• **EXERCISE BRIEF**:
Every line below that holds the string "ammonia" should be copied out.

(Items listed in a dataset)
One subsystem of 1262761.0 (lanl/friendlyNets), a genome-scale metabolic model of Butyrivibrio sp. CAG:318: 12 reactions and 19 genes.
The model file names no subsystems; reactions are grouped by the subsystem or pathway that their identifiers have in BiGG, VMH, KEGG or MetaCyc.

1. Carbon-dioxide:ammonia ligase (ADP-forming,carbamate-phosphorylating), EC 6.3.4.16, 6.3.4.16-
   H2O + 2 ATP + CO2 + NH3 => Carbamoylphosphate + 2 ADP + Phosphate + 3 H+  (cytosol)
   Genes: CDC35850.1

2. 2-(Nomega-L-arginino)succinate arginine-lyase (fumarate-forming), EC 4.3.2.1
   L-Argininosuccinate <=> L-Arginine + Fumarate  (cytosol)
   Genes: CDC36307.1

3. L-glutamine:D-fructose-6-phosphate isomerase (deaminating), EC 2.6.1.16
   L-Glutamine + D-fructose-6-phosphate <=> L-Glutamate + D-Glucosamine phosphate  (cytosol)
   Genes: CDC40463.1

4. 4-Aminobutanoate:2-oxoglutarate aminotransferase, EC 2.6.1.19
   GABA + 2-Oxoglutarate <=> 4-Oxobutanoate + L-Glutamate  (cytosol)
   Genes: CDC39174.1

5. L-Glutamate:ammonia ligase (ADP-forming), EC 6.3.1.2
   ATP + NH3 + L-Glutamate => ADP + Phosphate + L-Glutamine + H+  (cytosol)
   Genes: CDC37731.1 or CDC39035.1

6. L-Glutamine amidohydrolase, EC 3.5.1.2, 3.5.1.38, 6.3.5.4
   H2O + L-Glutamine => NH3 + L-Glutamate  (cytosol)
   Genes: CDC40266.1 or CDC38711.1 or CDC38714.1

7. L-Glutamate:NADP+ oxidoreductase (deaminating), EC 1.4.1.3, 1.4.1.4
   H2O + NADP + L-Glutamate <=> NADPH + NH3 + 2-Oxoglutarate + H+  (cytosol)
   Genes: CDC36618.1 or CDC37378.1 or CDC40423.1 or CDC37376.1

8. L-Aspartate:2-oxoglutarate aminotransferase, EC 2.6.1.1
   2-Oxoglutarate + L-Aspartate <=> L-Glutamate + Oxaloacetate  (cytosol)
   Genes: CDC38121.1 or CDC39730.1 or CDC38121.1 or CDC38759.1 or CDC38633.1

9. L-Glutamate:NADP+ oxidoreductase (transaminating), EC 1.4.1.13
   NADP + 2 L-Glutamate <=> NADPH + 2-Oxoglutarate + L-Glutamine + H+  (cytosol)
   Genes: CDC37376.1 and (CDC37378.1 or CDC40423.1)

10. L-Citrulline:L-aspartate ligase (AMP-forming), EC 6.3.4.5
   Citrulline + ATP + L-Aspartate => PPi + AMP + 2 H+ + L-Argininosuccinate  (cytosol)
   Genes: CDC37208.1

11. L-Asparagine amidohydrolase, EC 3.5.1.1, 3.5.1.38
   L-Asparagine + H2O => NH3 + L-Aspartate  (cytosol)
   Genes: CDC40198.1

12. L-Aspartate:ammonia ligase (AMP-forming), EC 6.3.1.1, 6.3.5.4
   ATP + NH3 + L-Aspartate => PPi + AMP + 2 H+ + L-Asparagine  (cytosol)

Subsystem: Alanine, aspartate and glutamate metabolism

• **YOUR RESPONSE**:
1. Carbon-dioxide:ammonia ligase (ADP-forming,carbamate-phosphorylating), EC 6.3.4.16, 6.3.4.16-
5. L-Glutamate:ammonia ligase (ADP-forming), EC 6.3.1.2
12. L-Aspartate:ammonia ligase (AMP-forming), EC 6.3.1.1, 6.3.5.4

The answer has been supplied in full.